José Edgardo Córdoba era de Catamarca, pero vivía hacía años en San Miguel de Tucumán. Tenía 24 años y estudiaba abogacía en la Facultad de Derecho y Ciencias Sociales de la Universidad Nacional de Tucumán. Lo apodaban el Morocho.

El 17 de diciembre de 1975 fue secuestrado por una patota de civil en plena calle, cuando salía colegio privado José Estrada, donde trabajaba informalmente como preceptor. Por la mañana, unas personas ya habían estado preguntando por él en el colegio. Los operarios de una empresa que estaba en la esquina vieron cómo se lo llevaron en tres vehículos particulares.

Un mes antes, el 4 de noviembre de 1975, Córdoba había sido secuestrado por primera vez. Una patota de civil, con capuchas y armas cortas y largas, irrumpió en la madrugada en la casa donde vivía con su hermano, Marco Aurelio Ramón, y otras personas, y se lo llevaron vendado. Fue liberado al día siguiente por gestiones de su hermano ante autoridades militares y apareció en la casa familiar muy golpeado.

Su caso fue investigado durante el juicio oral por el Operativo Independencia por el que en 2017 resultó condenado a perpetua Roberto Albornoz, quien fue jefe de la Zona Capital de la Policía tucumana, y otros oficiales de la policía provincial y el Ejército.

El Pozo

El Pozo se ubica a unos pocos kilómetros del centro de San Miguel y toma el nombre de la familia Vargas, propietaria del terreno. En 2015 fue señalizado por la Secretaría de Derechos Humanos de la Nación como Sitio de Memoria. Se trata de un pozo realizado alrededor de 1870 o 1880 de tres metros de diámetro y unos 40 metros de profundidad que se utilizaba para abastecer de agua a las máquinas de los trenes a vapor.

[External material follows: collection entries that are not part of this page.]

Model Exported from COBRA Toolbox (emilpaulitz/PCM): Glycine, serine and threonine metabolism
Organism: an organism or community that the file does not name
15 reactions and 12 genes.

1. ATP:L-aspartate 4-phosphotransferase, EC 2.7.2.4
   Adenosine 5-triphosphate + Aspartate → Adenosine 5-diphosphate + Aspartyl-4-phosphate  (chloroplast)

2. L-Aspartate-4-semialdehyde:NADP+ oxidoreductase (phosphorylating), EC 1.2.1.11
   Nicotinamide adenine dinucleotide phosphate + Orthophosphate + Aspartate 4-semialdehyde ⇌ Nicotinamide adenine dinucleotide phosphate - reduced + H+, proton + Aspartyl-4-phosphate  (chloroplast)
   Genes: KI387_024281

3. 3-Phospho-D-glycerate:NAD+ 2-oxidoreductase, EC 1.1.1.95
   Nicotinamide adenine dinucleotide + 3-Phosphoglycerate ⇌ Nicotinamide adenine dinucleotide - reduced + H+, proton + 3-Phosphohydroxypyruvate  (chloroplast)

4. L-Homoserine:NAD+ oxidoreductase, EC 1.1.1.3
   Nicotinamide adenine dinucleotide + Homoserine ⇌ Nicotinamide adenine dinucleotide - reduced + H+, proton + Aspartate 4-semialdehyde  (chloroplast)

5. aminoacetone:oxygen oxidoreductase(deaminating), EC 1.4.3.21, 1.4.3.4
   H2O, water + O2, oxygen + H+, proton + Aminoacetone → Ammonia + Hydrogen peroxide + Methylglyoxal  (chloroplast)
   Genes: lcl_JAHRHJ020000006.1_prot_KAH9311729.1_1429 or lcl_JAHRHJ020000009.1_prot_KAH9302982.1_3129 or rbcL_GeneID:39703879_ribulose
   Note: Evidence and GPR from Uniprot or BRENDA

6. L-serine:pyruvate aminotransferase, EC 2.6.1.51
   Pyruvate + Serine + H+, proton ⇌ L-Alanine + Hydroxypyruvate  (chloroplast)
   Genes: Potri.001G253300 or Potri.009G047700
   Note: Evidence and GPR from Uniprot or BRENDA

7. D-glycerate:NAD+ 2-oxidoreductase, EC 1.1.1.26, 1.1.1.29, 1.1.1.81
   Nicotinamide adenine dinucleotide + Glycerate ⇌ Nicotinamide adenine dinucleotide - reduced + Hydroxypyruvate  (chloroplast)
   Note: Imported from aragem model, gpr from Uniprot

8. 3-Phosphoserine:2-oxoglutarate aminotransferase, EC 2.6.1.52
   alpha-Ketoglutarate, 2-Oxoglutarate + O-Phosphoserine ⇌ Glutamate + 3-Phosphohydroxypyruvate  (chloroplast)

9. H-Ser kinase, EC 2.7.1.39
   Adenosine 5-triphosphate + Homoserine → Adenosine 5-diphosphate + H+, proton + O-Phosphohomoserine  (chloroplast)

10. O-phospho-L-homoserine phosphate-lyase (adding water;L-threonine-forming), EC 4.2.3.1
   H2O, water + O-Phosphohomoserine → Orthophosphate + L-Threonine  (chloroplast)

11. L-threonine ammonia-lyase (2-oxobutanoate-forming), EC 4.3.1.19
   L-Threonine → Ammonia + 2-Oxobutanoate  (chloroplast)

12. L-threonine acetaldehyde-lyase (glycine-forming), EC 4.1.2.48, 4.1.2.5
   L-Threonine ⇌ Glycine + Acetaldehyde  (chloroplast)
   Genes: Potri.013G046400 or Potri.019G018500
   Note: Evidence and GPR from Uniprot or BRENDA

13. O-phospho-L-serine phosphohydrolase, EC 3.1.3.3
   H2O, water + O-Phosphoserine → Orthophosphate + Serine  (chloroplast)
   Genes: KI387_023314

14. L-serine hydro-lyase [adding 1-C-(indol-3-yl)glycerol 3-phosphate; L-tryptophan and glyceraldehyde-3-phosphate-forming], EC 4.2.1.20
   Serine + Indoleglycerol phosphate → H2O, water + L-Tryptophan + 2 H+, proton + Glyceraldehyde 3-phosphate  (chloroplast)
   Genes: (At3g54640 and lcl_JAHRHJ020000009.1_prot_KAH9300847.1_937) or (At3g54640 and lcl_JAHRHJ020000009.1_prot_KAH9300847.1_937)

15. L-serine hydro-lyase (adding homocysteine; L-cystathionine-forming), EC 4.2.1.22
   Serine + Homocysteine ⇌ H2O, water + Cystathionine  (chloroplast)
   Genes: lcl_JAHRHJ020000004.1_prot_KAH9318547.1_1754
   Note: Evidence and GPR from Uniprot or BRENDA

Genes: KI387_023314, KI387_024281, At3g54640, lcl_JAHRHJ020000009.1_prot_KAH9300847.1_937, lcl_JAHRHJ020000006.1_prot_KAH9311729.1_1429, lcl_JAHRHJ020000009.1_prot_KAH9302982.1_3129, rbcL_GeneID:39703879_ribulose, lcl_JAHRHJ020000004.1_prot_KAH9318547.1_1754, Potri.001G253300, Potri.009G047700, Potri.013G046400, Potri.019G018500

José Edgardo es la víctima 114 en ser identificada en el Pozo de Vargas, en su mayoría estuvieron previamente cautivas en “La Escuelita de Famaillá”, Jefatura de Policía de Tucumán y el Arsenal Miguel de Azcuénaga.

El CAMIT retomó hace unos pocos meses los trabajos para excavar los últimos 5 metros y así completar toda su profundidad tras permanecer prácticamente parado entre 2015 y 2020 por falta de financiamiento.

Estos últimos metros representan una mayor dificultad ya que hay que reemplazar las bombas para desagotar el agua que se acumula a más de 35 metros de profundidad. En mayo, el gobierno nacional y provincial garantizaron el presupuesto para retomar las excavaciones.